Gran Turismo 7 VR hands-on: it might make you a PSVR 2 believer

A green wireframe replaces your car if you put your head outside the bounds.

Today, Sony is officially launching its PlayStation VR2 headset. It costs $550, and you can read our PSVR 2 review right here. But there are a few key experiences that Sony didn’t distribute to reviewers ahead of time — like a day-one patch for Gran Turismo 7 that makes almost the entire racing game playable in virtual reality.

I’m beginning to think that was a mistake, because GT7 is easily one of the best things I’ve tried in this headset, and I’m saying that having never played GT7 before. I’m certain a number of gearheads will buy a PlayStation VR2 for this game alone — and quite possibly a PS5, a steering wheel, and a set of pedals to go with it.

The game starts exactly the way it does on a flat screen TV. You adjust your screen settings and steering preferences, then get thrust into a mandatory minigame where you try to outrace the music by flinging a classic Porsche around a track.

Only you’re not looking at the car. Suddenly, you’re in the car, staring through the windshield of its detailed cockpit from the moment the race begins. Any time you drive a car in this game, you’re transported into the cockpit — a cockpit that’s doing some work.

The speedometer and tachometer function. You have depth perception — enough to preemptively brake instead of sliding off the track like I’ve done so many times before in racing games. I could genuinely use my rear view mirrors to spot rivals and block them from passing me. Sure, avid racing game fans can do that with traditional controls, but I’ve never felt comfortable doing it before.

And like other PSVR 2 games, GT7 takes advantage of eye-tracking foveated rendering to seamlessly increase the resolution in the spot you’re looking while decreasing it everywhere else. If you look closely, you can see it in action in the video above.
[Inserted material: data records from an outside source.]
L-arginine biosynthesis in Mucinivorans hirudinis

Class: Amino-acid biosynthesis. Proteins placed by automatic annotation (unreviewed entries).

Sub-pathway: N(2)-acetyl-L-ornithine from L-glutamate
Step 2 of 4: acetylglutamate kinase (EC 2.7.2.8). Genes: argB (BN938_1932, A0A060R8Y0)
  N-acetyl-L-glutamate + ATP = N-acetyl-L-glutamyl 5-phosphate + ADP [RHEA:14629]
Step 3 of 4: N-acetyl-gamma-glutamyl-phosphate reductase (EC 1.2.1.38). Genes: argC (BN938_0214, A0A060R607)
  N-acetyl-L-glutamate 5-semialdehyde + phosphate + NADP(+) = N-acetyl-L-glutamyl 5-phosphate + NADPH + H(+) [RHEA:21588]

Sub-pathway: carbamoyl phosphate from bicarbonate
Step 1 of 1: carbamoyl-phosphate synthase (glutamine-hydrolyzing) (EC 6.3.5.5). Genes: carA (BN938_2948, A0A060REE5)
  hydrogencarbonate + L-glutamine + 2 ATP + H2O = carbamoyl phosphate + L-glutamate + 2 ADP + phosphate + 2 H(+) [RHEA:18633]
  L-glutamine + H2O = L-glutamate + NH4(+) [RHEA:15889]

Sub-pathway: L-arginine from L-ornithine and carbamoyl phosphate
Step 3 of 3: argininosuccinate lyase (EC 4.3.2.1). Genes: argH (BN938_1592, A0A060RDC3)
  2-(N(omega)-L-arginino)succinate = fumarate + L-arginine [RHEA:24020]

Not placed at a step:
Other members. Genes: BN938_2260 (A0A060R9T7)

You can turn your head to gauge the distance between your vehicle and the cars you’re trying to pass, or wave goodbye to those you’ve already left in the dust. You can look down and watch your avatar’s arm row the gearbox if you pick a manual transmission, even if the game doesn’t let you reach out and grab that stick yourself. There’s enough readily accessible visual feedback that you could probably get away with turning off most of the UI for a pure driving experience. I did, and I’d like to remove even more:

(Note: I’m not sure there’s a good way to monitor tire wear in longer races without that UI, as I haven’t gotten that far in the campaign, but perhaps haptic feedback helps.)

There’s also VR “showroom” where you can view every vehicle you own (and any vehicle you can purchase) from any angle without racing at all. I was pleasantly impressed with the Honda Fit, a vehicle I’ve owned in real life, though it certainly could have been even more detailed.

Please know that the VR illusion definitely has flaws. The track and surrounding environs don’t look particularly well textured in VR. Rival cars often look like they’re blinking in and out of existence. The heavy rain splattering my windshield doesn’t seem to be coming from the sky — and left the inside of my Mazda Miata convertible completely dry. Speaking of convertibles: when I tried to stick my head out the open top, my entire car turned into an opaque black outline with an ugly wireframe inside.

A green wireframe replaces your car if you put your head outside the bounds.
Screenshot by Sean Hollister / The Verge

(I also felt a slight lack of immersion when my FD’s pop-up headlights automatically popped themselves when I entered a tunnel. The 1995 Mazda RX-7 didn’t do that by itself… right?)

Oh, and I really can’t believe someone at Sony greenlit the current “VR Replay” you can watch after each race: it literally just teleports your disembodied viewer a few hundred feet along the racetrack, just far enough so you can watch your car shoot past, over and over and over again, with no replay controls whatsoever.

Gran Turismo series creator Kazunori Yamauchi claimed to GTPlanet that the game was designed for VR from day one. I have a hard time believing that given some of the design choices here, but one of those decisions has my utmost respect: the decision to automatically assume that if a player plugs in the VR headset, they want to be transported into a vehicle’s cockpit as if they were there. Even if I can see plenty of flaws, this is the only way I’d want to play this game from now on.